Fibonacci 01. WikipediaLeonardo de Pisa (1170-1250), más conocido por Fibonacci, fue uno de los matemáticos más notables de la Edad Media. Un apodo que le venía de su padre al que llamaban “Bonacci” (“simple o bien intencionado”), de ahí el suyo de Fibonacci (filius “Bonacci” o hijo de “Bonacci”). Siendo adolescente acompaña a su padre enviado al puerto de Bugía (Argelia) como representante de los comerciantes de la República de Pisa, una gran potencia comercial a finales del siglo XII con delegaciones en todo el norte de África. Aprovechando sus viajes por el Mediterráneo (Egipto, Siria, Grecia, Sicilia y Provenza), Fibonacci adquiere una gran formación discutiendo con los matemáticos más notables de su época, dándose cuenta que las enseñanzas de sus maestros árabes eran muy superiores a las de los países occidentales.
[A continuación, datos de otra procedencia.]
## Reductive pentose phosphate cycle (Calvin cycle) (module M00165, partly present)
Step 1: CO2 + D-Ribulose 1,5-bisphosphate => 3-Phospho-D-glycerate. Reaction R00024. No gene of this genome is placed on this step.
Step 2: 3-Phospho-D-glycerate <=> 3-Phospho-D-glyceroyl phosphate. Reaction R01512 (pgk), as in step 3 of module M00002.
Step 3: 3-Phospho-D-glyceroyl phosphate <=> D-Glyceraldehyde 3-phosphate. Reaction R01061 (gapA), as in step 2 of module M00002.
Step 4: D-Glyceraldehyde 3-phosphate <=> Glycerone phosphate. Reaction R01015 (tpiA), as in step 1 of module M00002.
Step 5: D-Glyceraldehyde 3-phosphate + Glycerone phosphate <=> D-Fructose 1,6-bisphosphate. D-Fructose 1,6-bisphosphate <=> Glycerone phosphate + D-Glyceraldehyde 3-phosphate (R01068, EC 4.1.2.13). Catalysed by fructose-bisphosphate aldolase, class II: fbaA (NTHI477_01633).
Step 6: D-Fructose 1,6-bisphosphate => D-Fructose 6-phosphate. D-Fructose 1,6-bisphosphate + H2O <=> D-Fructose 6-phosphate + Orthophosphate (R00762, EC 3.1.3.11). Catalysed by fructose-1,6-bisphosphatase II: glpX (NTHI477_01765); fructose-1,6-bisphosphatase I: fbp (NTHI477_00518).
Step 7: D-Fructose 6-phosphate + D-Glyceraldehyde 3-phosphate <=> D-Erythrose 4-phosphate + D-Xylulose 5-phosphate. Reaction R01067 (tktA), as in step 8 of module M00004.
Step 8: D-Erythrose 4-phosphate + Glycerone phosphate => Sedoheptulose 1,7-bisphosphate. Sedoheptulose 1,7-bisphosphate <=> Glycerone phosphate + D-Erythrose 4-phosphate (R01829, EC 4.1.2.13). Catalysed by fructose-bisphosphate aldolase, class II: fbaA.
Step 9: From the product of step 7: D-Erythrose 4-phosphate + D-Fructose 6-phosphate <=> Sedoheptulose 7-phosphate + D-Glyceraldehyde 3-phosphate. Reaction R08575 (talB), as in step 7 of module M00004.
Step 10: From the product of step 8: Sedoheptulose 1,7-bisphosphate => Sedoheptulose 7-phosphate. Reaction R01845. No gene of this genome is placed on this step.
Step 11: Sedoheptulose 7-phosphate + D-Glyceraldehyde 3-phosphate <=> D-Ribose 5-phosphate + D-Xylulose 5-phosphate. Reaction R01641 (tktA), as in step 6 of module M00004.
Step 12: D-Ribose 5-phosphate <=> D-Ribulose 5-phosphate. Reaction R01056 (rpiA), as in step 5 of module M00004.
Step 13: From the product of step 11: D-Xylulose 5-phosphate <=> D-Ribulose 5-phosphate. Reaction R01529 (rpe), as in step 4 of module M00004.
Step 14: D-Ribulose 5-phosphate => D-Ribulose 1,5-bisphosphate. Reaction R01523. No gene of this genome is placed on this step.

## Formaldehyde assimilation, serine pathway (module M00346, partly present)
Step 1: Glycine => L-Serine. 5,10-Methylenetetrahydrofolate + Glycine + H2O <=> Tetrahydrofolate + L-Serine (R00945, EC 2.1.2.1). Catalysed by glycine hydroxymethyltransferase: glyA (NTHI477_00821).
Step 2: L-Serine => Hydroxypyruvate. Reaction R00588. No gene of this genome is placed on this step.
Step 3: Hydroxypyruvate => D-Glycerate. D-Glycerate + NAD+ <=> Hydroxypyruvate + NADH + H+ (R01388, EC 1.1.1.29). Catalysed by glycerate dehydrogenase: NTHI477_00100.
Step 4: D-Glycerate => 2-Phospho-D-glycerate. Reaction R08572. No gene of this genome is placed on this step.
Step 5: 2-Phospho-D-glycerate <=> Phosphoenolpyruvate. Reaction R00658 (eno), as in step 5 of module M00002.
Step 6: Phosphoenolpyruvate => Oxaloacetate. Orthophosphate + Oxaloacetate <=> H2O + Phosphoenolpyruvate + CO2 (R00345, EC 4.1.1.31). Catalysed by phosphoenolpyruvate carboxylase: ppc (NTHI477_00509).
Step 7: Oxaloacetate <=> (S)-Malate. Reaction R00342 (mdh), as in step 7 of module M00011.
Step 8: (S)-Malate => L-Malyl-CoA. Reaction R01256. No gene of this genome is placed on this step.
Step 9: L-Malyl-CoA <=> Glyoxylate. Reaction R00473. No gene of this genome is placed on this step.
Step 10: Glyoxylate => Glycine. Reaction R00588. No gene of this genome is placed on this step.

## Semi-phosphorylative Entner-Doudoroff pathway, gluconate => glycerate-3P (module M00308, partly present)
Step 1: D-Gluconic acid => 2-Dehydro-3-deoxy-D-gluconate. Reaction R01538. No gene of this genome is placed on this step.
Step 2: 2-Dehydro-3-deoxy-D-gluconate => 2-Dehydro-3-deoxy-6-phospho-D-gluconate. ATP + 2-Dehydro-3-deoxy-D-gluconate <=> ADP + 2-Dehydro-3-deoxy-6-phospho-D-gluconate (R01541, EC 2.7.1.45). Catalysed by 2-dehydro-3-deoxygluconokinase: ydjH (NTHI477_01078).
Step 3: 2-Dehydro-3-deoxy-6-phospho-D-gluconate <=> D-Glyceraldehyde 3-phosphate + Pyruvate (R05605, EC 4.1.2.14). Catalysed by 2-dehydro-3-deoxyphosphogluconate aldolase / (4S)-4-hydroxy-2-oxoglutarate aldolase: eda (NTHI477_01076).
Step 4: D-Glyceraldehyde 3-phosphate <=> 3-Phospho-D-glyceroyl phosphate. Reaction R01061 (gapA), as in step 2 of module M00002.
Step 5: 3-Phospho-D-glyceroyl phosphate <=> 3-Phospho-D-glycerate. Reaction R01512 (pgk), as in step 3 of module M00002.

## Further reactions
Acetyl-CoA => Malonyl-CoA. ATP + Acetyl-CoA + HCO3- <=> ADP + Orthophosphate + Malonyl-CoA (R00742, EC 6.4.1.2). Catalysed by acetyl-CoA carboxylase, biotin carboxylase subunit: accC (NTHI477_00736); acetyl-CoA carboxylase carboxyl transferase subunit alpha: accA (NTHI477_01520); acetyl-CoA carboxylase carboxyl transferase subunit beta: accD (NTHI477_00393); acetyl-CoA carboxylase biotin carboxyl carrier protein: accB (NTHI477_00737).
Acetoacetyl-CoA <=> Acetyl-CoA. 2 Acetyl-CoA <=> CoA + Acetoacetyl-CoA (R00238, EC 2.3.1.9). Catalysed by acetyl-CoA C-acetyltransferase: thlA (NTHI477_00935).
D-Fructose 6-phosphate => D-Fructose 1,6-bisphosphate. ATP + D-Fructose 6-phosphate <=> ADP + D-Fructose 1,6-bisphosphate (R00756, EC 2.7.1.11). Catalysed by 6-phosphofructokinase 1: pfkA (NTHI477_00727).
Hydrogen peroxide => Oxygen. 2 Hydrogen peroxide <=> Oxygen + 2 H2O (R00009, EC 1.11.1.6). Catalysed by catalase: katA (NTHI477_00781).
Glycine => Ammonia. Glycine + Tetrahydrofolate + NAD+ <=> 5,10-Methylenetetrahydrofolate + Ammonia + CO2 + NADH + H+ (R01221, EC 1.4.1.27). Catalysed by dihydrolipoyl dehydrogenase: lpdA.
10-Formyltetrahydrofolate => 5,10-Methenyltetrahydrofolate. 5,10-Methenyltetrahydrofolate + H2O <=> 10-Formyltetrahydrofolate + H+ (R01655, EC 3.5.4.9). Catalysed by methylenetetrahydrofolate dehydrogenase (NADP+) / methenyltetrahydrofolate cyclohydrolase: folD (NTHI477_01005).
5,10-Methenyltetrahydrofolate => 5,10-Methylenetetrahydrofolate. 5,10-Methylenetetrahydrofolate + NADP+ <=> 5,10-Methenyltetrahydrofolate + NADPH (R01220, EC 1.5.1.5). Catalysed by methylenetetrahydrofolate dehydrogenase (NADP+) / methenyltetrahydrofolate cyclohydrolase: folD.
5,10-Methylenetetrahydrofolate => 5-Methyltetrahydrofolate. 5-Methyltetrahydrofolate + NAD+ <=> 5,10-Methylenetetrahydrofolate + NADH + H+ (R07168, EC 1.5.1.54). Catalysed by methylenetetrahydrofolate reductase (NADH): metF (NTHI477_00195).
Oxaloacetate => Phosphoenolpyruvate. ATP + Oxaloacetate <=> ADP + Phosphoenolpyruvate + CO2 (R00341, EC 4.1.1.49). Catalysed by phosphoenolpyruvate carboxykinase (ATP): pckA (NTHI477_00895).
(S)-Malate <=> Pyruvate + CO2. (S)-Malate + NADP+ <=> Pyruvate + CO2 + NADPH + H+ (R00216, EC 1.1.1.40). Catalysed by malate dehydrogenase (oxaloacetate-decarboxylating)(NADP+): maeB (NTHI477_00407).
Dihydrolipoylprotein => Lipoylprotein. Dihydrolipoylprotein + NAD+ <=> Lipoylprotein + NADH + H+ (R03815, EC 1.8.1.4). Catalysed by dihydrolipoyl dehydrogenase: lpdA.
D-Ribose 5-phosphate <=> 5-Phospho-alpha-D-ribose 1-diphosphate. ATP + D-Ribose 5-phosphate <=> AMP + 5-Phospho-alpha-D-ribose 1-diphosphate (R01049, EC 2.7.6.1). Catalysed by ribose-phosphate pyrophosphokinase: prs (NTHI477_00478).
Pyruvate => Acetyl-CoA. Pyruvate + CoA + NAD+ <=> Acetyl-CoA + CO2 + NADH + H+ (R00209, EC 1.2.1.104). Catalysed by pyruvate dehydrogenase E1 component: aceE (NTHI477_00419); dihydrolipoyl dehydrogenase: lpdA; pyruvate dehydrogenase E2 component (dihydrolipoyllysine-residue acetyltransferase): aceF (NTHI477_00420).
2-Oxoglutarate => Succinyl-CoA. 2-Oxoglutarate + CoA + NAD+ <=> Succinyl-CoA + CO2 + NADH + H+ (R08549, EC 1.2.1.105). Catalysed by 2-oxoglutarate dehydrogenase E1 component: sucA; dihydrolipoyl dehydrogenase: lpdA; 2-oxoglutarate dehydrogenase E2 component (dihydrolipoamide succinyltransferase): sucB.
alpha-D-Glucose 6-phosphate <=> beta-D-Fructose 6-phosphate (R02740, EC 5.3.1.9). Catalysed by glucose-6-phosphate isomerase: pgi.
L-Serine => Ammonia + Pyruvate. L-Serine <=> Pyruvate + Ammonia (R00220, EC 4.3.1.17, 4.3.1.19). Catalysed by L-serine dehydratase: sdaA (NTHI477_01332); threonine dehydratase: ilvA (NTHI477_00967).
Ammonia => Carbamoyl phosphate. ATP + Ammonia + HCO3- <=> ADP + Carbamoyl phosphate + H2O (R00150, EC 2.7.2.2). Catalysed by carbamate kinase: arcC1 (NTHI477_01701).
Formate => CO2. Formate + NAD+ <=> H+ + CO2 + NADH (R00519, EC 1.17.1.9). Catalysed by formate dehydrogenase major subunit: fdnG_1 (NTHI477_01033), fdnG_2 (NTHI477_01034); formate dehydrogenase iron-sulfur subunit: fdoH_2 (NTHI477_01035); formate dehydrogenase subunit gamma: fdnI (NTHI477_01036).
Formaldehyde => Formate. S-Formylglutathione + H2O <=> Formate + Glutathione (R00527, EC 3.1.2.12). Catalysed by S-formylglutathione hydrolase: NTHI477_01215.
Formaldehyde => Formate. S-(Hydroxymethyl)glutathione + NAD+ <=> S-Formylglutathione + NADH + H+ (R06983, EC 1.1.1.284). Catalysed by S-(hydroxymethyl)glutathione dehydrogenase / alcohol dehydrogenase: frmA (NTHI477_01216).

Con 30 años Leonardo regresa a Pisa, publicando su gran obra “Liber Abaci” (“Libro del Ábaco”) en el año 1202, una verdadera revolución matemática. Pronto se hace famoso por toda Europa al difundir el actual sistema numérico (indo-arábigo) que utiliza la base 10 o decimal, mucho mejor que cualquiera de los existentes, y más en Italia donde aún funcionaban con los numerales romanos y el ábaco. Una de las ventajas del nuevo sistema era que se podían escribir las operaciones en papel, mientras que con números romanos no había forma de hacerlo: solo se anotaba el resultado final y para los cálculos había que emplear el ábaco. Al principio, la mayoría, en especial los mercaderes, no estaba muy entusiasmada, pero poco a poco su practicidad quedó fuera de toda duda convirtiéndose en instrumento indispensable para el desarrollo del comercio.
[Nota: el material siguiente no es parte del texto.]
GCA_030284685.1 (dienerlab/2026_strain_course): adenosine ribonucleotides de novo biosynthesis
Organism: an organism or community that the file does not name
5 reactions and 3 genes.

- H+ + ATP + AMP <=> 2 ADP in the cytosol. ATP:AMP phosphotransferase (EC 2.7.4.3), encoded by JASUZV010000009_1_105.
- GTP + L-Aspartate + IMP => Phosphate + 2 H+ + GDP + Adenylosuccinate in the cytosol. IMP:L-aspartate ligase (GDP-forming) (EC 6.3.4.4), encoded by JASUZV010000009_1_78.
- Adenylosuccinate <=> AMP + Fumarate in the cytosol. N6-(1,2-dicarboxyethyl)AMP AMP-lyase (fumarate-forming) (EC 4.3.2.2), encoded by JASUZV010000017_1_23.
- SAICAR <=> H+ + Fumarate + AICAR in the cytosol. 1-(5'-Phosphoribosyl)-5-amino-4-(N-succinocarboxamide)-imidazole AMP-lyase (EC 4.3.2.2), encoded by JASUZV010000017_1_23.
- H+ + ATP + dAMP <=> ADP + dADP in the cytosol. ATP:dAMP phosphotransferase (EC 2.7.4.3), encoded by JASUZV010000009_1_105.

Genes: JASUZV010000009_1_105, JASUZV010000017_1_23, JASUZV010000009_1_78
Pantoea.dispersa_17_model (LanCong07/maize): PHAs Metabolism
Organism: Pantoea dispersa
5 reactions.
The model file names no subsystems; reactions are grouped by the subsystem or pathway that their identifiers have in BiGG, VMH, KEGG or MetaCyc.

- 3-Oxotetradecanoyl-CoA + H+ + NADPH <=> (R)-3-hydroxytetradecanoyl-coa + NADP+ in the cytosol. 3R  3 Hydroxyacyl CoANADP oxidoreductase (EC 1.1.1.36), no gene assigned.
- (R)-3-hydroxytetradecanoyl-coa + H2O => 3 Hydroxytetradecanoic acid + CoA + H+ in the cytosol. R hydroxy acyl CoA thioesterase  C140, no gene assigned.
- 3-Oxooctanoyl-CoA + H+ + NADPH <=> (R)-Hydroxyoctanoyl-CoA + NADP+ in the cytosol. 3R  3 Hydroxyacyl CoANADP oxidoreductase (EC 1.1.1.36), no gene assigned.
- (R)-Hydroxyoctanoyl-CoA <=> H2O + Trans-Oct-2-enoyl-CoA in the cytosol. 3 hydroxyacyl Coa dehydratase   3R  3 hydroxyoctanoyl CoA, no gene assigned.
- (R)-Hydroxyoctanoyl-CoA + H2O => 3 hydroxyoctanoic acid + CoA + H+ in the cytosol. R hydroxy acyl CoA thioesterase  C80, no gene assigned.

Fibonacci se dedica entonces a escribir libros y textos sobre Matemáticas, la gran pasión de su vida, cuando aún no se había “inventado” la imprenta y todo se hacía a mano con un número de copias en circulación mínimo. Su fama traspasa fronteras, siendo reconocido por muchas de las cortes reinantes y los grandes comerciantes que a menudo le piden asesoría y consejo. Aunque hoy no lo parezca, parte de sus trabajos eran difíciles de comprender incluso para algunos de sus expertos coetáneos. En la actualidad todavía se conservan algunas de sus publicaciones más conocidas como “Liber Abaci” (1202), “Practica geometriae” (1220) o “Liber quadratorum” (1227).
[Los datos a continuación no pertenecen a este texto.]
- H+ + NADPH + trans-dodec-2-enoyl-[acyl-carrier protein] => NADP+ + dodecanoyl-acp (n-c12:0acp) in the cytosol. enoyl-[acyl-carrier-protein] reductase (NADPH) (n-C12:0) (EC 2.3.1.86), encoded by Fasn.
- H+ + malonyl-[acyl-carrier protein] + dodecanoyl-acp (n-c12:0acp) => co2 + acyl carrier protein + 3-oxotetradecanoyl-[acyl-carrier protein] in the cytosol. 3-oxoacyl-[acyl-carrier-protein] synthase (n-C14:0) (EC 2.3.1.86), encoded by Fasn.
- H+ + NADPH + 3-oxotetradecanoyl-[acyl-carrier protein] => NADP+ + (r)-3-hydroxytetradecanoyl-[acyl-carrier protein] in the cytosol. 3-oxoacyl-[acyl-carrier-protein] reductase (n-C14:0) (EC 1.1.1.100, 2.3.1.-, 2.3.1.85), encoded by Fasn.
- (r)-3-hydroxytetradecanoyl-[acyl-carrier protein] => h2o + trans-tetradec-2-enoyl-[acyl-carrier protein] in the cytosol. 3-hydroxyacyl-[acyl-carrier-protein] dehydratase (n-C14:0) (EC 2.3.1.-, 2.3.1.85, 2.3.1.86), encoded by Fasn.
- H+ + NADPH + trans-tetradec-2-enoyl-[acyl-carrier protein] => NADP+ + myristoyl-acp (n-c14:0acp) in the cytosol. enoyl-[acyl-carrier-protein] reductase (NADPH) (n-C14:0) (EC 2.3.1.86), encoded by Fasn.
- H+ + malonyl-[acyl-carrier protein] + myristoyl-acp (n-c14:0acp) => co2 + acyl carrier protein + 3-oxohexadecanoyl-[acyl-carrier protein] in the cytosol. 3-oxoacyl-[acyl-carrier-protein] synthase (n-C16:0) (EC 2.3.1.86), encoded by Fasn.
- H+ + NADPH + 3-oxohexadecanoyl-[acyl-carrier protein] => NADP+ + r-3-hydroxypalmitoyl-[acyl-carrier protein] in the cytosol. 3-oxoacyl-[acyl-carrier-protein] reductase (n-C16:0) (EC 1.1.1.100, 2.3.1.-, 2.3.1.85), encoded by Fasn.
- r-3-hydroxypalmitoyl-[acyl-carrier protein] => h2o + trans-hexadec-2-enoyl-[acyl-carrier protein] in the cytosol. 3-hydroxyacyl-[acyl-carrier-protein] dehydratase (n-C16:0) (EC 2.3.1.-, 2.3.1.85, 2.3.1.86), encoded by Fasn.
- H+ + NADPH + trans-hexadec-2-enoyl-[acyl-carrier protein] => NADP+ + palmitoyl-acp (n-c16:0acp) in the cytosol. enoyl-[acyl-carrier-protein] reductase (NADPH) (n-C16:0) (EC 1.3.1.10), encoded by Fasn.
- H+ + malonyl-[acyl-carrier protein] + palmitoyl-acp (n-c16:0acp) => co2 + acyl carrier protein + 3-oxooctadecanoyl-[acyl-carrier protein] in the cytosol. 3-oxoacyl-[acyl-carrier-protein] synthase (n-C18:0) (EC 2.3.1.41), encoded by Fasn.
- H+ + NADPH + 3-oxooctadecanoyl-[acyl-carrier protein] => NADP+ + (r)-3-hydroxyoctadecanoyl-[acyl-carrier protein] in the cytosol. 3-oxoacyl-[acyl-carrier-protein] reductase (n-C18:0) (EC 1.1.1.100), encoded by Fasn.
- (r)-3-hydroxyoctadecanoyl-[acyl-carrier protein] => h2o + trans-octadec-2-enoyl-[acyl-carrier protein] in the cytosol. 3-hydroxyacyl-[acyl-carrier-protein] dehydratase (n-C18:0) (EC 2.3.1.-, 4.2.1.-, 4.2.1.61), encoded by Fasn.
- H+ + NADPH + trans-octadec-2-enoyl-[acyl-carrier protein] => NADP+ + octadecanoyl-acp (n-c18:0acp) in the cytosol. enoyl-[acyl-carrier-protein] reductase (NADPH) (n-C18:0) (EC 1.3.1.10), encoded by Fasn.
- h2o + octadecanoyl-acp (n-c18:0acp) => H+ + octadecanoate (n-c18:0) + acyl carrier protein in the cytosol. fatty-acyl-ACP hydrolase (EC 3.1.2.14), encoded by Fasn.
- acetyl-coa + acyl carrier protein <=> CoA + acetyl-acp in the cytosol. Acetyl-CoA ACP transacylase (EC 2.3.1.-, 2.3.1.179, 2.3.1.180), encoded by Fasn.
- H+ + malonyl-[acyl-carrier protein] + acetyl-acp => co2 + acyl carrier protein + acetoacetyl-acp in the cytosol. Acyl-[acyl-carrier-protein]:malonyl-[acyl-carrier-protein] C-acyltransferase (decarboxylating), encoded by Fasn.
- propanoyl-coa + acyl carrier protein => CoA + propanoyl-acp in the cytosol. Fatty-Acid Synthase, encoded by Fasn.
- H+ + malonyl-[acyl-carrier protein] + propanoyl-acp => co2 + acyl carrier protein + 3-oxopentanoyl-acp in the cytosol. Fatty-Acid Synthase, encoded by Fasn.
- acyl carrier protein + malonyl coa c24h33n7o19p3s <=> CoA + malonyl-[acyl-carrier protein] in the cytosol. Malonyl-CoA-ACP transacylase (EC 2.3.1.-, 2.3.1.0, 2.3.1.39), encoded by Fasn.
- H+ + malonyl-[acyl-carrier protein] + octanoyl-acp => co2 + acyl carrier protein + 3-oxodecanoyl-[acyl-carrier protein] in the cytosol. 3-oxoacyl-[acyl-carrier-protein] synthase (n-C10:0) (EC 2.3.1.86), encoded by Fasn.
- H+ + NADPH + 3-oxodecanoyl-[acyl-carrier protein] => NADP+ + (r)-3-hydroxydecanoyl-[acyl-carrier protein] in the cytosol. 3-oxoacyl-[acyl-carrier-protein] reductase (n-C10:0) (EC 1.1.1.100, 2.3.1.-, 2.3.1.85), encoded by Fasn.
- (r)-3-hydroxydecanoyl-[acyl-carrier protein] => h2o + trans-dec-2-enoyl-[acyl-carrier protein] in the cytosol. 3-hydroxyacyl-[acyl-carrier-protein] dehydratase (n-C10:0) (EC 2.3.1.-, 2.3.1.85, 2.3.1.86), encoded by Fasn.
- H+ + NADPH + trans-dec-2-enoyl-[acyl-carrier protein] => NADP+ + decanoyl-acp in the cytosol. enoyl-[acyl-carrier-protein] reductase (NADPH) (n-C10:0) (EC 2.3.1.86), encoded by Fasn.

Liber Abacci 01Uno de los pocos originales del “Liber Abaci” que aún se conservan

Durante bastante tiempo la sucesión o números de Fibonacci no fue más que el resultado de uno de los muchos problemas planteados en el libro “Liber Abaci”. Tanto es así que el propio Fibonacci nunca llegó a conocer su trascendencia, ni que su nombre quedaría unido a su solución. Traducido al lenguaje actual el enunciado del problema del que emanaría más tarde decía:

“Supongamos que tenemos una pareja de conejos recién nacidos, macho y hembra, juntos en un sitio cerrado, y que tardan un mes en alcanzar la edad fértil. Alcanzada ésta engendrarán una pareja de conejos cada mes, que a su vez, tras ser fértiles, engendrarán cada mes otras parejas. Y así sucesivamente…”

O dicho en lenguaje más entendible: a partir del segundo mes de vida, cada pareja de conejos dará origen cada mes a una nueva pareja.

La pregunta que planteó Fibonacci fue: ¿Cuántos parejas de conejos habrá en un momento determinado?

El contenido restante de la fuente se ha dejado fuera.